TYPE: str DEFAULT: 'pearson'

top_n

Cutoff parameter, if specified only the first n items of the recommendation list will be used in order to calculate the correlation

TYPE: int DEFAULT: None

RAISES	DESCRIPTION
`ValueError`	if an invalid method parameter is passed

Source code in clayrs/evaluation/metrics/ranking_metrics.py

def __init__(self, method: str = 'pearson', top_n: int = None):
    valid = {'pearson', 'kendall', 'spearman'}
    self.__method = method.lower()

    if self.__method not in valid:
        raise ValueError("Method {} is not supported!
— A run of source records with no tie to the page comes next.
L-histidine biosynthesis in Amycolatopsis cihanbeyliensis

Class: Amino-acid biosynthesis. Proteins placed by automatic annotation (unreviewed entries).

Sub-pathway: L-histidine from 5-phospho-alpha-D-ribose 1-diphosphate
Step 1 of 9: ATP phosphoribosyltransferase (EC 2.4.2.17). Genes: hisG (FB471_0401, A0A542DCF7)
  1-(5-phospho-beta-D-ribosyl)-ATP + diphosphate = 5-phospho-alpha-D-ribose 1-diphosphate + ATP [RHEA:18473]
Step 2 of 9: phosphoribosyl-ATP diphosphatase (EC 3.6.1.31). Genes: hisE (FB471_0402, A0A542DCG9)
  1-(5-phospho-beta-D-ribosyl)-ATP + H2O = 1-(5-phospho-beta-D-ribosyl)-5'-AMP + diphosphate + H(+) [RHEA:22828]
Step 3 of 9: phosphoribosyl-AMP cyclohydrolase (EC 3.5.4.19); phosphoribosyl-ATP diphosphatase (EC 3.6.1.31). Genes: hisI (FB471_1806, A0A542DG83)
  1-(5-phospho-beta-D-ribosyl)-5'-AMP + H2O = 1-(5-phospho-beta-D-ribosyl)-5-[(5-phospho-beta-D-ribosylamino)methylideneamino]imidazole-4-carboxamide [RHEA:20049]
  1-(5-phospho-beta-D-ribosyl)-ATP + H2O = 1-(5-phospho-beta-D-ribosyl)-5'-AMP + diphosphate + H(+) [RHEA:22828]
Step 4 of 9: 1-(5-phosphoribosyl)-5-[(5-phosphoribosylamino)methylideneamino]imidazole-4-carboxamide isomerase (EC 5.3.1.16). Genes: hisA (FB471_1814, A0A542DG89)
  1-(5-phospho-beta-D-ribosyl)-5-[(5-phospho-beta-D-ribosylamino)methylideneamino]imidazole-4-carboxamide = 5-[(5-phospho-1-deoxy-D-ribulos-1-ylimino)methylamino]-1-(5-phospho-beta-D-ribosyl)imidazole-4-carboxamide [RHEA:15469]
Step 5 of 9: imidazole glycerol-phosphate synthase (EC 4.3.2.10). Genes: hisF (FB471_1808, A0A542DGC7)
  5-[(5-phospho-1-deoxy-D-ribulos-1-ylimino)methylamino]-1-(5-phospho-beta-D-ribosyl)imidazole-4-carboxamide + L-glutamine = D-erythro-1-(imidazol-4-yl)glycerol 3-phosphate + 5-amino-1-(5-phospho-beta-D-ribosyl)imidazole-4-carboxamide + L-glutamate + H(+) [RHEA:24793]
Step 5 of 9: imidazole glycerol-phosphate synthase (EC 4.3.2.10); glutaminase (EC 3.5.1.2). Genes: hisH (FB471_1815, A0A542DG86)
  5-[(5-phospho-1-deoxy-D-ribulos-1-ylimino)methylamino]-1-(5-phospho-beta-D-ribosyl)imidazole-4-carboxamide + L-glutamine = D-erythro-1-(imidazol-4-yl)glycerol 3-phosphate + 5-amino-1-(5-phospho-beta-D-ribosyl)imidazole-4-carboxamide + L-glutamate + H(+) [RHEA:24793]
  L-glutamine + H2O = L-glutamate + NH4(+) [RHEA:15889]
Step 6 of 9: imidazoleglycerol-phosphate dehydratase (EC 4.2.1.19). Genes: hisB (FB471_1831, A0A542DGE1)
  D-erythro-1-(imidazol-4-yl)glycerol 3-phosphate = 3-(imidazol-4-yl)-2-oxopropyl phosphate + H2O [RHEA:11040]
Step 7 of 9: histidinol-phosphate transaminase (EC 2.6.1.9). Genes: hisC (FB471_1832, A0A542DGA7)
  L-histidinol phosphate + 2-oxoglutarate = 3-(imidazol-4-yl)-2-oxopropyl phosphate + L-glutamate [RHEA:23744]
Step 8 of 9: histidinol-phosphatase (EC 3.1.3.15); inositol-phosphate phosphatase (EC 3.1.3.25). Genes: FB471_4577 (A0A542DNU8)
  L-histidinol phosphate + H2O = L-histidinol + phosphate [RHEA:14465]
  a myo-inositol phosphate + H2O = myo-inositol + phosphate [RHEA:24056]
Step 9 of 9: histidinol dehydrogenase (EC 1.1.1.23). Genes: hisD (FB471_1833, A0A542DGC0)
  L-histidinol + 2 NAD(+) + H2O = L-histidine + 2 NADH + 3 H(+) [RHEA:20641]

Methods available:\n"
                         "{}".format(method, valid))

    self.__top_n = top_n

`MAP(relevant_threshold=None)`

Bases: RankingMetric

The \(MAP\) metric (Mean average Precision) is a ranking metric computed by first calculating the \(AP\) (Average Precision) for each user and then taking its mean.
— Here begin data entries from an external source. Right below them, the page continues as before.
L-histidine biosynthesis in Thermobaculum terrenum ATCC BAA-798

Class: Amino-acid biosynthesis. Proteins placed by automatic annotation (unreviewed entries).

Sub-pathway: L-histidine from 5-phospho-alpha-D-ribose 1-diphosphate
Step 1 of 9: ATP phosphoribosyltransferase (EC 2.4.2.17). Genes: hisG (Tter_0658, D1CF69)
  1-(5-phospho-beta-D-ribosyl)-ATP + diphosphate = 5-phospho-alpha-D-ribose 1-diphosphate + ATP [RHEA:18473]
Step 3 of 9: phosphoribosyl-AMP cyclohydrolase (EC 3.5.4.19); phosphoribosyl-ATP diphosphatase (EC 3.6.1.31). Genes: hisI (Tter_0665, D1CF76)
  1-(5-phospho-beta-D-ribosyl)-5'-AMP + H2O = 1-(5-phospho-beta-D-ribosyl)-5-[(5-phospho-beta-D-ribosylamino)methylideneamino]imidazole-4-carboxamide [RHEA:20049]
  1-(5-phospho-beta-D-ribosyl)-ATP + H2O = 1-(5-phospho-beta-D-ribosyl)-5'-AMP + diphosphate + H(+) [RHEA:22828]
Step 4 of 9: 1-(5-phosphoribosyl)-5-[(5-phosphoribosylamino)methylideneamino]imidazole-4-carboxamide isomerase (EC 5.3.1.16). Genes: hisA (Tter_0663, D1CF74)
  1-(5-phospho-beta-D-ribosyl)-5-[(5-phospho-beta-D-ribosylamino)methylideneamino]imidazole-4-carboxamide = 5-[(5-phospho-1-deoxy-D-ribulos-1-ylimino)methylamino]-1-(5-phospho-beta-D-ribosyl)imidazole-4-carboxamide [RHEA:15469]
Step 5 of 9: imidazole glycerol-phosphate synthase (EC 4.3.2.10). Genes: hisF (Tter_0664, D1CF75)
  5-[(5-phospho-1-deoxy-D-ribulos-1-ylimino)methylamino]-1-(5-phospho-beta-D-ribosyl)imidazole-4-carboxamide + L-glutamine = D-erythro-1-(imidazol-4-yl)glycerol 3-phosphate + 5-amino-1-(5-phospho-beta-D-ribosyl)imidazole-4-carboxamide + L-glutamate + H(+) [RHEA:24793]
Step 5 of 9: imidazole glycerol-phosphate synthase (EC 4.3.2.10); glutaminase (EC 3.5.1.2). Genes: hisH (Tter_0662, D1CF73)
  5-[(5-phospho-1-deoxy-D-ribulos-1-ylimino)methylamino]-1-(5-phospho-beta-D-ribosyl)imidazole-4-carboxamide + L-glutamine = D-erythro-1-(imidazol-4-yl)glycerol 3-phosphate + 5-amino-1-(5-phospho-beta-D-ribosyl)imidazole-4-carboxamide + L-glutamate + H(+) [RHEA:24793]
  L-glutamine + H2O = L-glutamate + NH4(+) [RHEA:15889]
Step 6 of 9: imidazoleglycerol-phosphate dehydratase (EC 4.2.1.19). Genes: hisB (Tter_0661, D1CF72)
  D-erythro-1-(imidazol-4-yl)glycerol 3-phosphate = 3-(imidazol-4-yl)-2-oxopropyl phosphate + H2O [RHEA:11040]
Step 7 of 9: histidinol-phosphate transaminase (EC 2.6.1.9). Genes: hisC (Tter_0660, D1CF71)
  L-histidinol phosphate + 2-oxoglutarate = 3-(imidazol-4-yl)-2-oxopropyl phosphate + L-glutamate [RHEA:23744]
Step 8 of 9: histidinol-phosphatase (EC 3.1.3.15). Genes: Tter_1489 (D1CC80)
  L-histidinol phosphate + H2O = L-histidinol + phosphate [RHEA:14465]
Step 9 of 9: histidinol dehydrogenase (EC 1.1.1.23). Genes: hisD (Tter_0659, D1CF70)
  L-histidinol + 2 NAD(+) + H2O = L-histidine + 2 NADH + 3 H(+) [RHEA:20641]

Not placed at a step:
Member: histidine--tRNA ligase (EC 6.1.1.21). Genes: hisS (Tter_1240, D1CBI3)
  tRNA(His) + L-histidine + ATP = L-histidyl-tRNA(His) + AMP + diphosphate + H(+) [RHEA:17313]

The \(AP\) is calculated as such for the single user:

\[ AP_u = \frac{1}{m_u}\sum_{i=1}^{N_u}P(i)\cdot rel(i) \]

Where:

\(m_u\) is the number of relevant items for the user \(u\)
\(N_u\) is the number of recommended items for the user \(u\)
\(P(i)\) is the precision computed at cutoff \(i\)
\(rel(i)\) is an indicator variable that says whether the i-th item is relevant (\(rel(i)=1\)) or not (\(rel(i)=0\))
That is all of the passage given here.